*** Opening of Data listing ***

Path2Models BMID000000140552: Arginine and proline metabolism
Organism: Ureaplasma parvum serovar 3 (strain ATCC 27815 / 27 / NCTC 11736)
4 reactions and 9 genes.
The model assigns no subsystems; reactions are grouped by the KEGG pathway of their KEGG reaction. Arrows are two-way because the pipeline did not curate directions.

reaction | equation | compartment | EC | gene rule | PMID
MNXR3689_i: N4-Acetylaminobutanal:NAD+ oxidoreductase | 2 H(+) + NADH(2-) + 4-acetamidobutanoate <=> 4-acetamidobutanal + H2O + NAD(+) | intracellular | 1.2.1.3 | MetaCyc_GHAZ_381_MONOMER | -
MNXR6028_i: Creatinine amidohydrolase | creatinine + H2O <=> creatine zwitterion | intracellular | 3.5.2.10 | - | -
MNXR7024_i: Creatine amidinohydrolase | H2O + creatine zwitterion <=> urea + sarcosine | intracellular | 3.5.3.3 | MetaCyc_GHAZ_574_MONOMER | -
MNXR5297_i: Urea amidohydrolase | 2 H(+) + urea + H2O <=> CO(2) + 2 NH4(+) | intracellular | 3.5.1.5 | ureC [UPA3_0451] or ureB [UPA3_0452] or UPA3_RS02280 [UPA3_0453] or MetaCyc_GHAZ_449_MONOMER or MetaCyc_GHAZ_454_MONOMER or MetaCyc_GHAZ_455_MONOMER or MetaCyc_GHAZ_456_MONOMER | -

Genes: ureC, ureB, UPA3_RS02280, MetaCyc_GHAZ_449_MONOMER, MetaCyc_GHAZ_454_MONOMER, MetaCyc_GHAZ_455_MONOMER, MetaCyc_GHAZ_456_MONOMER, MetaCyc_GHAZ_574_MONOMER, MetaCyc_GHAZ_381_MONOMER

*** Close of Data listing ***
*** Opening of Data listing ***

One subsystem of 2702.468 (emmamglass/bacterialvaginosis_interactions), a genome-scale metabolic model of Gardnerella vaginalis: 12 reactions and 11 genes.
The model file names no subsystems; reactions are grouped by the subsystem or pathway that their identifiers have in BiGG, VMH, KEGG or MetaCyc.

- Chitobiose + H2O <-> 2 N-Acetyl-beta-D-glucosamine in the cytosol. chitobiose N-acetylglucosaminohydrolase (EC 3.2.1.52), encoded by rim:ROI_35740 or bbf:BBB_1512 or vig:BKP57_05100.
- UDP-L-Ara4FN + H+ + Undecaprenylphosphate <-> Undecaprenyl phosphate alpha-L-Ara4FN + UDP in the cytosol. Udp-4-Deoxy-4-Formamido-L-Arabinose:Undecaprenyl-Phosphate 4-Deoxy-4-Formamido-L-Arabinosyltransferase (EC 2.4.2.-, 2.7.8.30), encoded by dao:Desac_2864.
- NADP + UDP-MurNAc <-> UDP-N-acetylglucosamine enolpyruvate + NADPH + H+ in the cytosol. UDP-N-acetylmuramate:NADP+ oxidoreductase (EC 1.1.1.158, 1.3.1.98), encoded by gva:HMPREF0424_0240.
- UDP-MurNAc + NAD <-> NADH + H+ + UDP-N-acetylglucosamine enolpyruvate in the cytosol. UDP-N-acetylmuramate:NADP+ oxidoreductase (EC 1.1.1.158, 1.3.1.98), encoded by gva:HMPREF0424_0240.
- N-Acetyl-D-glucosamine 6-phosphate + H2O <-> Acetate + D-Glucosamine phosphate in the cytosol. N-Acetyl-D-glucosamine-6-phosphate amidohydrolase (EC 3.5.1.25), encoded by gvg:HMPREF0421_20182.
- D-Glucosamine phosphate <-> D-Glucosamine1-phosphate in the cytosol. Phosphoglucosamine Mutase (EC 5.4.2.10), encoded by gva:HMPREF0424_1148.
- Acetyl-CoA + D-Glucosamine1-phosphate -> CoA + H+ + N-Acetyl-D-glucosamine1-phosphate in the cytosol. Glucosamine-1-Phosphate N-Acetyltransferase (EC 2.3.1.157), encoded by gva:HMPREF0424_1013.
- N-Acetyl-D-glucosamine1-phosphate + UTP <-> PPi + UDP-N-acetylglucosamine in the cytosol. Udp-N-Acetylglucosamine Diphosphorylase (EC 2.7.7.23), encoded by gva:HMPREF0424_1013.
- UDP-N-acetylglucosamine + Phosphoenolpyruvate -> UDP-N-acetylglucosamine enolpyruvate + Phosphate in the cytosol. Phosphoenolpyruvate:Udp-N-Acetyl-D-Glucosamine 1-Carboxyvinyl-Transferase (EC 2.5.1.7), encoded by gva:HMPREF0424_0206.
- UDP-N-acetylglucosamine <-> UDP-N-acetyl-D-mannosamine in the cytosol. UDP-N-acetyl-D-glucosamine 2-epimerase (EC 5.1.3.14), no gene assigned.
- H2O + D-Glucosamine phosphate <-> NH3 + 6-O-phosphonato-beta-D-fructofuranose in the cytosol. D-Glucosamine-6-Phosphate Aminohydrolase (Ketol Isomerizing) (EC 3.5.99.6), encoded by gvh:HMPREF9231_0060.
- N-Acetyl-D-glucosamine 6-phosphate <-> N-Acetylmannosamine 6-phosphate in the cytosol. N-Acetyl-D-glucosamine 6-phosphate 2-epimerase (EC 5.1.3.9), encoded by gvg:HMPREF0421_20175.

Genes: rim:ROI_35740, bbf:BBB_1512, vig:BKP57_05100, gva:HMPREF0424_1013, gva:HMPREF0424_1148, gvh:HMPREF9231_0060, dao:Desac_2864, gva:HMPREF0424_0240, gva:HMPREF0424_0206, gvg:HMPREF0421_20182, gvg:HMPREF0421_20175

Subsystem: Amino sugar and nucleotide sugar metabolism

*** Close of Data listing ***

*What you should do*. In the entries above, find the line with "Path2Models BMID000000140552: Arginine" and the line with "4 reactions and 9 genes.", then restate word for word both of them and every line between, with nothing more.

*Response area*.
Path2Models BMID000000140552: Arginine and proline metabolism
Organism: Ureaplasma parvum serovar 3 (strain ATCC 27815 / 27 / NCTC 11736)
4 reactions and 9 genes.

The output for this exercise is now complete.